WHAT TO DO → From the line holding "hsa-miR-2681-5p, hsa-miR-4320, hsa-miR-8077" to the final line of the entries, set down each line exactly, including both, and nothing more.

RECORDS SHOWN →
regulation of receptor internalization (GO:0002090)
Homo sapiens, miEAA, GO Annotations indirect mature

microRNAs (217):
hsa-miR-3135b, hsa-miR-144-3p, hsa-miR-5004-3p, hsa-miR-3924, hsa-miR-367-5p, hsa-miR-6501-5p, hsa-miR-548au-5p, hsa-miR-1252-5p, hsa-miR-124-3p, hsa-miR-363-3p, hsa-miR-216a-3p, hsa-miR-4422, hsa-miR-548aj-3p, hsa-miR-29a-3p, hsa-miR-5698, hsa-miR-5191, hsa-miR-147a, hsa-miR-6880-5p, hsa-miR-4776-3p, hsa-miR-34c-5p, hsa-miR-124-5p, hsa-miR-4687-5p, hsa-miR-152-3p, hsa-miR-548w, hsa-miR-296-3p,
hsa-miR-4261, hsa-miR-575, hsa-miR-3140-3p, hsa-miR-548h-3p, hsa-miR-4507, hsa-miR-6867-5p, hsa-miR-1282, hsa-miR-6858-3p, hsa-miR-31-5p, hsa-miR-3194-3p, hsa-miR-1911-5p, hsa-miR-6733-3p, hsa-miR-29a-5p, hsa-miR-548am-3p, hsa-miR-548am-5p, hsa-miR-5691, hsa-miR-548ad-5p, hsa-miR-516a-5p, hsa-miR-6499-3p, hsa-miR-371a-3p, hsa-miR-5583-3p, hsa-miR-4429, hsa-miR-4496, hsa-miR-3127-3p, hsa-miR-651-3p,
hsa-miR-485-3p, hsa-miR-504-3p, hsa-miR-6809-5p, hsa-miR-367-3p, hsa-miR-548ah-3p, hsa-miR-4517, hsa-miR-548l, hsa-miR-644a, hsa-miR-1-3p, hsa-miR-374b-3p, hsa-miR-142-5p, hsa-miR-615-3p, hsa-miR-142-3p, hsa-miR-3652, hsa-miR-548ae-3p, hsa-miR-548ap-5p, hsa-miR-100-5p, hsa-miR-939-5p, hsa-miR-6805-3p, hsa-miR-4423-5p, hsa-miR-320a-3p, hsa-miR-4430, hsa-miR-449a, hsa-miR-513a-5p, hsa-miR-4676-5p,
hsa-miR-6835-3p, hsa-miR-6740-5p, hsa-miR-624-5p, hsa-miR-548z, hsa-miR-548d-3p, hsa-miR-4795-3p, hsa-miR-376c-5p, hsa-miR-3177-5p, hsa-miR-16-1-3p, hsa-miR-101-3p, hsa-miR-4682, hsa-miR-6839-3p, hsa-miR-30b-5p, hsa-miR-129-2-3p, hsa-miR-3529-3p, hsa-miR-122-5p, hsa-miR-8054, hsa-miR-338-5p, hsa-miR-642b-5p, hsa-miR-548ab, hsa-miR-27a-3p, hsa-miR-548as-5p, hsa-miR-1343-5p, hsa-miR-24-2-5p, hsa-miR-4686,
hsa-miR-6758-3p, hsa-miR-129-1-3p, hsa-miR-3978, hsa-miR-3154, hsa-miR-320b, hsa-miR-4738-3p, hsa-miR-30c-5p, hsa-miR-1267, hsa-miR-4704-3p, hsa-miR-26a-5p, hsa-miR-7156-5p, hsa-miR-3182, hsa-miR-548k, hsa-miR-4715-3p, hsa-miR-3651, hsa-miR-548b-5p, hsa-miR-335-5p, hsa-miR-4712-3p, hsa-miR-6756-3p, hsa-miR-548j-5p, hsa-miR-448, hsa-miR-223-5p, hsa-miR-372-3p, hsa-miR-6507-5p, hsa-miR-548ar-5p,
hsa-miR-143-5p, hsa-miR-155-5p, hsa-miR-92b-3p, hsa-miR-297, hsa-miR-92a-3p, hsa-miR-548c-3p, hsa-miR-548av-5p, hsa-miR-95-5p, hsa-miR-548aq-3p, hsa-miR-548ae-5p, hsa-miR-548x-3p, hsa-miR-153-3p, hsa-miR-324-5p, hsa-miR-106a-3p, hsa-miR-548au-3p, hsa-miR-34a-5p, hsa-miR-4433b-3p, hsa-miR-4693-3p, hsa-miR-574-5p, hsa-miR-3165, hsa-miR-4273, hsa-miR-548ay-5p, hsa-miR-567, hsa-miR-548a-5p, hsa-miR-4465,
hsa-let-7c-3p, hsa-miR-548aq-5p, hsa-miR-548t-3p, hsa-miR-548ac, hsa-miR-320c, hsa-miR-4255, hsa-miR-548ap-3p, hsa-miR-6779-3p, hsa-miR-548h-5p, hsa-miR-5002-5p, hsa-miR-511-3p, hsa-miR-5088-3p, hsa-miR-3940-5p, hsa-miR-373-3p, hsa-miR-320d, hsa-miR-32-5p, hsa-miR-548j-3p, hsa-miR-5590-3p, hsa-miR-889-3p, hsa-miR-3923, hsa-miR-4640-3p, hsa-miR-376b-5p, hsa-miR-24-1-5p, hsa-miR-548aa, hsa-miR-214-3p,
hsa-miR-2467-3p, hsa-miR-548y, hsa-miR-8071, hsa-miR-6513-3p, hsa-miR-4272, hsa-miR-182-5p, hsa-miR-8055, hsa-miR-501-5p, hsa-miR-506-3p, hsa-miR-559, hsa-miR-484, hsa-miR-548av-3p, hsa-miR-340-5p, hsa-miR-449b-5p, hsa-miR-548bb-5p, hsa-miR-744-3p, hsa-miR-128-3p, hsa-miR-548d-5p, hsa-miR-548o-5p, hsa-miR-101-5p, hsa-miR-26b-5p, hsa-miR-3064-3p, hsa-miR-548i, hsa-miR-6776-3p, hsa-miR-1237-3p,
hsa-miR-539-3p, hsa-miR-890, hsa-miR-3911, hsa-miR-548c-5p, hsa-miR-2117, hsa-miR-548bb-3p, hsa-miR-548ak, hsa-miR-1297, hsa-miR-9-5p, hsa-miR-3681-3p, hsa-miR-25-3p, hsa-miR-485-5p, hsa-miR-3616-3p, hsa-miR-493-3p, hsa-miR-2681-5p, hsa-miR-4320, hsa-miR-8077
SSU72
Homo sapiens, miEAA, miRTarBase mature

microRNAs (81):
hsa-miR-939-5p hsa-miR-940 hsa-miR-548az-5p hsa-miR-4476 hsa-miR-3148 hsa-miR-605-3p hsa-miR-6876-5p hsa-miR-6127 hsa-miR-4756-5p hsa-miR-6768-5p hsa-miR-1252-5p hsa-miR-6133 hsa-miR-6797-5p hsa-miR-6808-5p hsa-miR-6715b-5p hsa-miR-107 hsa-miR-548ac hsa-miR-548z hsa-miR-155-5p hsa-miR-548d-3p hsa-miR-548x-3p hsa-miR-1538 hsa-miR-6893-5p hsa-miR-4796-3p hsa-miR-6129
hsa-miR-16-5p hsa-miR-548aj-3p hsa-miR-548ae-3p hsa-miR-195-5p hsa-miR-3150a-3p hsa-miR-873-5p hsa-miR-6785-5p hsa-miR-6124 hsa-miR-548j-3p hsa-miR-5196-5p hsa-miR-491-5p hsa-miR-548ah-3p hsa-miR-3175 hsa-miR-765 hsa-miR-15b-5p hsa-miR-4779 hsa-miR-6786-5p hsa-miR-1249-5p hsa-miR-3714 hsa-miR-4533 hsa-miR-513b-3p hsa-miR-7-5p hsa-miR-4728-5p hsa-miR-9500 hsa-miR-4747-5p
hsa-miR-548bb-3p hsa-miR-548t-5p hsa-miR-4739 hsa-miR-7106-5p hsa-miR-548h-3p hsa-miR-6130 hsa-miR-548aq-3p hsa-miR-6825-5p hsa-miR-6883-5p hsa-miR-548n hsa-miR-92a-2-5p hsa-miR-103a-3p hsa-miR-6763-5p hsa-miR-15a-5p hsa-miR-548am-3p hsa-miR-497-5p hsa-miR-5582-5p hsa-miR-149-3p hsa-miR-7-2-3p hsa-miR-7-1-3p hsa-miR-424-5p hsa-miR-6838-5p hsa-miR-4745-3p hsa-miR-1321 hsa-miR-4783-3p
hsa-miR-1343-5p hsa-miR-651-3p hsa-miR-548l hsa-miR-4269 hsa-miR-2277-3p hsa-miR-4510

EXPECTED OUTPUT →
hsa-miR-539-3p, hsa-miR-890, hsa-miR-3911, hsa-miR-548c-5p, hsa-miR-2117, hsa-miR-548bb-3p, hsa-miR-548ak, hsa-miR-1297, hsa-miR-9-5p, hsa-miR-3681-3p, hsa-miR-25-3p, hsa-miR-485-5p, hsa-miR-3616-3p, hsa-miR-493-3p, hsa-miR-2681-5p, hsa-miR-4320, hsa-miR-8077
SSU72
Homo sapiens, miEAA, miRTarBase mature

microRNAs (81):
hsa-miR-939-5p hsa-miR-940 hsa-miR-548az-5p hsa-miR-4476 hsa-miR-3148 hsa-miR-605-3p hsa-miR-6876-5p hsa-miR-6127 hsa-miR-4756-5p hsa-miR-6768-5p hsa-miR-1252-5p hsa-miR-6133 hsa-miR-6797-5p hsa-miR-6808-5p hsa-miR-6715b-5p hsa-miR-107 hsa-miR-548ac hsa-miR-548z hsa-miR-155-5p hsa-miR-548d-3p hsa-miR-548x-3p hsa-miR-1538 hsa-miR-6893-5p hsa-miR-4796-3p hsa-miR-6129
hsa-miR-16-5p hsa-miR-548aj-3p hsa-miR-548ae-3p hsa-miR-195-5p hsa-miR-3150a-3p hsa-miR-873-5p hsa-miR-6785-5p hsa-miR-6124 hsa-miR-548j-3p hsa-miR-5196-5p hsa-miR-491-5p hsa-miR-548ah-3p hsa-miR-3175 hsa-miR-765 hsa-miR-15b-5p hsa-miR-4779 hsa-miR-6786-5p hsa-miR-1249-5p hsa-miR-3714 hsa-miR-4533 hsa-miR-513b-3p hsa-miR-7-5p hsa-miR-4728-5p hsa-miR-9500 hsa-miR-4747-5p
hsa-miR-548bb-3p hsa-miR-548t-5p hsa-miR-4739 hsa-miR-7106-5p hsa-miR-548h-3p hsa-miR-6130 hsa-miR-548aq-3p hsa-miR-6825-5p hsa-miR-6883-5p hsa-miR-548n hsa-miR-92a-2-5p hsa-miR-103a-3p hsa-miR-6763-5p hsa-miR-15a-5p hsa-miR-548am-3p hsa-miR-497-5p hsa-miR-5582-5p hsa-miR-149-3p hsa-miR-7-2-3p hsa-miR-7-1-3p hsa-miR-424-5p hsa-miR-6838-5p hsa-miR-4745-3p hsa-miR-1321 hsa-miR-4783-3p
hsa-miR-1343-5p hsa-miR-651-3p hsa-miR-548l hsa-miR-4269 hsa-miR-2277-3p hsa-miR-4510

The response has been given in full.